WORK ITEM:
From the line containing "Text-mined or predicted" down to the last line of the records below, restate each line word for word and leave out the rest.

[STUDY MATERIAL Boundary: Start]

Organism: Homo sapiens
Evidence: text mining, prediction, high-throughput screens or automatic expansion of pathway diagrams; not curated as such by hand

Text-mined or predicted regulation:
- MLXIP (MLX-interacting protein) induces transcription of [this gene product] [ExTRI; PMID 20029046]
- TP53 (Cellular tumor antigen p53) induces transcription of [this gene product] [ExTRI; PMID 23584479]

Target: hsa-miR-223-3p
Identifier: MIMAT0000280
# Multi-process regulation > Programmed Cell Death (PCD) system > PCD regulatory protein (LSD/LOL)

Organism: Allium sativum
Source: MapMan bin assignment (PLAZA 5.0)

Genes assigned to this bin (9):
- Asa0G02071
- Asa0G02674
- Asa3G00397
- Asa4G00042
- Asa4G01812
- Asa4G01819
- Asa4G05849
- Asa7G01857
- Asa8G01788

Identifier: 27.2.1
Parent terms: is a Multi-process regulation > Programmed Cell Death (PCD) system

[STUDY MATERIAL Boundary: End]

SOLUTION TO THIS EXERCISE:
Text-mined or predicted regulation:
- MLXIP (MLX-interacting protein) induces transcription of [this gene product] [ExTRI; PMID 20029046]
- TP53 (Cellular tumor antigen p53) induces transcription of [this gene product] [ExTRI; PMID 23584479]

Target: hsa-miR-223-3p
Identifier: MIMAT0000280
# Multi-process regulation > Programmed Cell Death (PCD) system > PCD regulatory protein (LSD/LOL)

Organism: Allium sativum
Source: MapMan bin assignment (PLAZA 5.0)

Genes assigned to this bin (9):
- Asa0G02071
- Asa0G02674
- Asa3G00397
- Asa4G00042
- Asa4G01812
- Asa4G01819
- Asa4G05849
- Asa7G01857
- Asa8G01788

Identifier: 27.2.1
Parent terms: is a Multi-process regulation > Programmed Cell Death (PCD) system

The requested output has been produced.